Every text message you've ever sent. Every email. Every social media post, comment, and reply. Every typed-out journal entry, review, or forum contribution. All of it creates a body of text that captures, in some form, how you communicate.
Large language models — the technology behind ChatGPT, Claude, and similar systems — are trained on text. And they're very good at learning and reproducing patterns in text. This has led to an obvious question: can an LLM trained on a specific person's writing simulate that person's communication style?
The answer is yes, with significant limits. And the implications for how we think about memory, grief, and identity are worth thinking through carefully.
What LLMs Can Actually Do with Someone's Writing
Language models are, at their core, pattern-matching systems. They learn the statistical relationships between words, phrases, and ideas in text — and they use those patterns to generate new text that is consistent with what they've learned.

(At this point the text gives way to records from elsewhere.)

citrate (Re)-synthase
EC 2.3.3.3
Class: Transferases > Acyltransferases > Acyl groups converted into alkyl groups on transfer
Systematic name: acetyl-CoA:oxaloacetate C-acetyltransferase [thioester-hydrolysing, (pro-R)-carboxymethyl-forming]
Also called: (R)-citrate synthase; Re-citrate-synthase; citrate oxaloacetate-lyase [(pro-3R)-CH2COO-->acetyl-CoA]

Reaction
- acetyl-CoA + H2O + oxaloacetate = citrate + CoA

Reactions in KEGG
- Citrate + CoA <=> Acetyl-CoA + H2O + Oxaloacetate (R00351)

Substrates
- acetyl-CoA; H2O; oxaloacetate

Products
- citrate; CoA

Pathways
- Citrate cycle (TCA cycle) (map00020)
- Metabolic pathways (map01100)
- Biosynthesis of secondary metabolites (map01110)
- Microbial metabolism in diverse environments (map01120)

Comment
- This enzyme is inactivated by oxygen and is found in some anaerobes. Its stereospecificity is opposite to that of EC 2.3.3.1, citrate (Si)-synthase.

Orthologs
- citrate (Re)-synthase (K05942)

History
- EC 2.3.3.3 created 1972 as EC 4.1.3.28, transferred 2002 to EC 2.3.3.3

References
- Dittbrenner S et al. The stereospecificity of the (R)-citrates synthase in the presence of p-chloromercuribenzoate. Biochem Biophys Res Commun 36:802-8 (1969) PMID:5808294
- Gottschalk G. Partial purification and some properties of the (R)-citrate synthase from Clostridium acidi-urici. Eur J Biochem 7:301-6 (1969) PMID:4974734
- Gottschalk G and Barker HA. Synthesis of glutamate and citrate by Clostridium kluyveri. A new type of citrate synthase. Biochemistry 5:1125-33 (1966) PMID:5958189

When you fine-tune a language model on a specific person's writing, you're giving it a data set to learn from. The model learns how that person tended to structure sentences, what vocabulary they favored, what topics they wrote about, what their rhetorical patterns were, whether they were terse or expansive, formal or casual.
For someone who wrote a lot and wrote consistently — a person who kept detailed journals, who was an active email correspondent, who wrote regularly on social media — a well-trained model can produce text that resembles their writing style convincingly enough to fool people who knew them casually.
For someone who wrote little, or whose writing varied significantly across contexts, the simulation is much weaker. The model doesn't have enough data to capture real patterns, so it produces something generic.
What LLMs Cannot Do
Here's the honest limitation that tends to get glossed over in technology coverage: an LLM trained on someone's writing doesn't know what that person actually thought or would have said about any given topic.
It knows what they wrote. If they never wrote about their father, the model can't tell you anything authentic about how they felt about their father. If they never expressed an opinion on something, the model will invent one, in a style that sounds like them, that may be entirely wrong.
The model also doesn't capture emotional presence. It can mimic a communication style, but style is the surface. The depth — the actual warmth, the actual concern, the actual humor that comes from real engagement with a real moment — doesn't survive the translation into pattern.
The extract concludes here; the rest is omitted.